ツイッターなどSNSが発展してきた中で、発言がほかの人に大きな影響を与える分、そういう影響を与えた人からの「声」による発信者への負担感も大きくなっているかもしれません。

批評・批判をおしごとにしている記者として、こんな状況は誰も幸せにならないな、と思ってしまいます。

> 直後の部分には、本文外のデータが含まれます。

- H2O [cytosol] + ATP [cytosol] + ala-L-glu-L [extracellular] => ADP [cytosol] + Phosphate [cytosol] + H+ [cytosol] + ala-L-glu-L [cytosol]. Dipeptide transport via ABC system (ala-glu) (EC 3.A.1.5.-), encoded by (47715_._161_._peg_._228 or 47715_._161_._peg_._2833 or 47715_._161_._peg_._304) or (47715_._161_._peg_._230 or 47715_._161_._peg_._2836 or 47715_._161_._peg_._306) or (47715_._161_._peg_._227 or 47715_._161_._peg_._2834 or 47715_._161_._peg_._305) or (47715_._161_._peg_._1245 or 47715_._161_._peg_._1496 or 47715_._161_._peg_._1905 or 47715_._161_._peg_._2160 or 47715_._161_._peg_._231 or 47715_._161_._peg_._308).
- Phosphoenolpyruvate [cytosol] + Salicin [extracellular] <=> Pyruvate [cytosol] + Salicin-6P [cytosol]. salicin transport via PEP:Pyr PTS, encoded by (47715_._161_._peg_._2182 or 47715_._161_._peg_._66) and (47715_._161_._peg_._2692 or 47715_._161_._peg_._433 or 47715_._161_._peg_._842) and (47715_._161_._peg_._2692 or 47715_._161_._peg_._433 or 47715_._161_._peg_._842) and (47715_._161_._peg_._2692 or 47715_._161_._peg_._433 or 47715_._161_._peg_._842).
- Phosphoenolpyruvate [cytosol] + GLUM [extracellular] <=> Pyruvate [cytosol] + D-Glucosamine phosphate [cytosol]. D-glucosamine transport via PEP:Pyr PTS, encoded by 47715_._161_._peg_._2182 or 47715_._161_._peg_._66.
- Phosphoenolpyruvate [cytosol] + D-Fructose [extracellular] <=> Pyruvate [cytosol] + D-fructose-1-phosphate [cytosol]. D-fructose transport via PEP:Pyr PTS, encoded by (47715_._161_._peg_._1450 or 47715_._161_._peg_._858) and (47715_._161_._peg_._1450 or 47715_._161_._peg_._858) and (47715_._161_._peg_._2182 or 47715_._161_._peg_._66) and 47715_._161_._peg_._1450.
- Phosphoenolpyruvate [cytosol] + D-Mannitol [extracellular] <=> Pyruvate [cytosol] + D-mannitol-1-phosphate [cytosol]. mannitol transport via PEP:Pyr PTS, encoded by (47715_._161_._peg_._2182 or 47715_._161_._peg_._66) and 47715_._161_._peg_._2510 and 47715_._161_._peg_._2510 and 47715_._161_._peg_._2512.
- Phosphoenolpyruvate [cytosol] + Maltose [extracellular] <=> Pyruvate [cytosol] + maltose-6-phosphate [cytosol]. maltose transport via PEP:Pyr PTS, encoded by (47715_._161_._peg_._2182 or 47715_._161_._peg_._66) and (47715_._161_._peg_._2722 or 47715_._161_._peg_._853) and (47715_._161_._peg_._2722 or 47715_._161_._peg_._853).
- Phosphoenolpyruvate [cytosol] + Sucrose [extracellular] <=> Pyruvate [cytosol] + 6-Phosphosucrose [cytosol]. sucrose transport via PEP:Pyr PTS, encoded by (47715_._161_._peg_._2182 or 47715_._161_._peg_._66) and 47715_._161_._peg_._344 and 47715_._161_._peg_._344.
- Phosphoenolpyruvate [cytosol] + Dulcose [extracellular] <=> Pyruvate [cytosol] + Galactitol 1-phosphate [cytosol]. Galactitol transport via PEP:Pyr PTS, encoded by (47715_._161_._peg_._2182 or 47715_._161_._peg_._66) and (47715_._161_._peg_._2245 or 47715_._161_._peg_._797).
- Phosphoenolpyruvate [cytosol] + N-Acetyl-D-glucosamine [extracellular] <=> Pyruvate [cytosol] + N-Acetyl-D-glucosamine 6-phosphate [cytosol]. N-Acetyl-D-glucosamine transport via PEP:Pyr PTS, encoded by 47715_._161_._peg_._2182 or 47715_._161_._peg_._66.
- Phosphoenolpyruvate [cytosol] + Ursin [extracellular] <=> Pyruvate [cytosol] + Arbutin-6P [cytosol]. arbutin transport via PEP:Pyr PTS, encoded by (47715_._161_._peg_._2182 or 47715_._161_._peg_._66) and (47715_._161_._peg_._2692 or 47715_._161_._peg_._433 or 47715_._161_._peg_._842) and (47715_._161_._peg_._2692 or 47715_._161_._peg_._433 or 47715_._161_._peg_._842) and (47715_._161_._peg_._2692 or 47715_._161_._peg_._433 or 47715_._161_._peg_._842).
- Phosphoenolpyruvate [cytosol] + LACT [extracellular] <=> Pyruvate [cytosol] + Lactose-6-phosphate [cytosol]. Lactose transport via PEP:Pyr PTS, encoded by (47715_._161_._peg_._2192 or 47715_._161_._peg_._958) or (47715_._161_._peg_._2190 or 47715_._161_._peg_._956) or (47715_._161_._peg_._2192 or 47715_._161_._peg_._958).
- Phosphoenolpyruvate [cytosol] + Sorbitol [extracellular] <=> Pyruvate [cytosol] + Sorbitol 6-phosphate [cytosol]. D-sorbitol transport via PEP:Pyr PTS, encoded by (47715_._161_._peg_._2182 or 47715_._161_._peg_._66) and 47715_._161_._peg_._2703 and 47715_._161_._peg_._2705.
- Phosphoenolpyruvate [cytosol] + D-Mannose [extracellular] <=> Pyruvate [cytosol] + D-mannose-6-phosphate [cytosol]. D-mannose transport via PEP:Pyr PTS, encoded by 47715_._161_._peg_._1279 or ((47715_._161_._peg_._1281 or 47715_._161_._peg_._886) and (47715_._161_._peg_._2182 or 47715_._161_._peg_._66) and 47715_._161_._peg_._1280 and 47715_._161_._peg_._1281).
- D-Glucose [extracellular] + Phosphoenolpyruvate [cytosol] <=> Pyruvate [cytosol] + D-glucose-6-phosphate [cytosol]. D-glucose transport via PEP:Pyr PTS, encoded by (47715_._161_._peg_._2182 or 47715_._161_._peg_._66) or ((47715_._161_._peg_._2722 or 47715_._161_._peg_._853) and (47715_._161_._peg_._2722 or 47715_._161_._peg_._853)).
- Phosphoenolpyruvate [cytosol] + TRHL [extracellular] <=> Pyruvate [cytosol] + Trehalose 6-phosphate [cytosol]. trehalose transport via PEP:Pyr PTS, encoded by (47715_._161_._peg_._2182 or 47715_._161_._peg_._66) and 47715_._161_._peg_._997 and 47715_._161_._peg_._997.
- Phosphoenolpyruvate [cytosol] + CELB [extracellular] <=> Pyruvate [cytosol] + cellobiose 6-phoshate [cytosol]. cellobiose transport via PEP:Pyr PTS, encoded by ((47715_._161_._peg_._1266 or 47715_._161_._peg_._1793 or 47715_._161_._peg_._320) and (47715_._161_._peg_._1269 or 47715_._161_._peg_._1795 or 47715_._161_._peg_._316)) or (47715_._161_._peg_._1268 or 47715_._161_._peg_._1796 or 47715_._161_._peg_._486).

「じゃあ、お前、ここまでお前の記事を読んだんだから、なんかいい案示せよ」

とみなさんの声が聞こえてきます。

すみません思いつきません。ない頭で考えると

SNS時代の節度ある批判・批評の態度

  • 著者・発信者への敬意を忘れずに批判や批評する
  • 人を引きずり下ろすようなことは控える
  • 批判が集中して袋叩きになりそうだったら、批判したい気持ちをぐっとおさえて見守る
  • 批判・批評するにしても、粘着せずにドライに書く(反論されても、再反論せずに一往復にとどめるとか)
  • 著者・発信者もいちいちたくさんの批判・批評を相手するひど暇ではないだろうから、無視する権利を尊重する

すみません、これぐらいしか思い浮かびません。みなさん、批判・批評して、良いアイデアをください。

まとめ

・箕輪さんとの「論争」から見えてきた、SNS時代のインフルエンサーの大きなストレス

・でも、批判・批評は世の中のためになるし、それをなくそうとしたりするのは間違っている、と思う

・袋叩きにしない、粘着しない、節度ある批判・批評をみんなが身に着ければ、かなしい現状や負担感が変わらないかなぁ

最後まで、読んでいただきありがとうございました。